→ YOUR INSTRUCTIONS
Every line with the string "assembly" must be copied from the entries below.
START EXTRACTED INFORMATION
Clstn3 (MGI:MGI:2178323)
GO-CAM causal activity model. Organism: Mus musculus.

Annotated activities:
- Clstn3 acts causally upstream of or within synaptic transmission, glutamatergic (occurs in CA1 pyramidal cell layer) [PMID 24094106]
- Clstn3 acts causally upstream of or within synapse assembly (occurs in CA1 pyramidal cell layer) [PMID 24094106]
- Clstn3 acts causally upstream of or within synapse assembly (occurs in dentate gyrus) [PMID 24094106]
- Clstn3 acts causally upstream of or within synaptic transmission, GABAergic (occurs in CA1 pyramidal cell layer) [PMID 24094106]
- Clstn3 acts causally upstream of or within synapse assembly [PMID 24094106]
- Clstn3 has protein binding; input Nrxn1 [PMID 24094106]
Other statements:
- Clstn3 (located in cell surface) [PMID 24613359]
- Clstn3 (located in postsynaptic density) [PMID 24613359]
- Clstn3 (located in postsynaptic membrane) [PMID 12498782]
- Clstn3 (part of protein-containing complex) [PMID 24613359]
1-deoxy-D-xylulose-5-phosphate synthase (gene DXS, UniProt Q18B68, HMDBP13144); also called 1-deoxyxylulose-5-phosphate synthase, DXP synthase, DXPS

Organism: Clostridioides difficile 630
EC: 2.2.1.7
Specific function: Catalyzes the acyloin condensation reaction between C atoms 2 and 3 of pyruvate and glyceraldehyde 3-phosphate to yield 1-deoxy-D-xylulose-5-phosphate (DXP).
Domains: Transket_pyr (PF02779), Transketolase_C (PF02780), DXP_synthase_N (PF13292)

Pathways
1-deoxy-D-xylulose 5-phosphate biosynthesis; Biosynthesis of secondary metabolites (map01110); Terpenoid backbone biosynthesis (map00900); Thiamine metabolism (map00730)

Gene Ontology
Biological process: terpenoid biosynthetic process; thiamine biosynthetic process; 1-deoxy-D-xylulose 5-phosphate biosynthetic process
Molecular function: magnesium ion binding; thiamine pyrophosphate binding; 1-deoxy-D-xylulose-5-phosphate synthase activity

References
PMID 16804543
END EXTRACTED INFORMATION
→ EXERCISE ANSWER
- Clstn3 acts causally upstream of or within synapse assembly (occurs in CA1 pyramidal cell layer) [PMID 24094106]
- Clstn3 acts causally upstream of or within synapse assembly (occurs in dentate gyrus) [PMID 24094106]
- Clstn3 acts causally upstream of or within synapse assembly [PMID 24094106]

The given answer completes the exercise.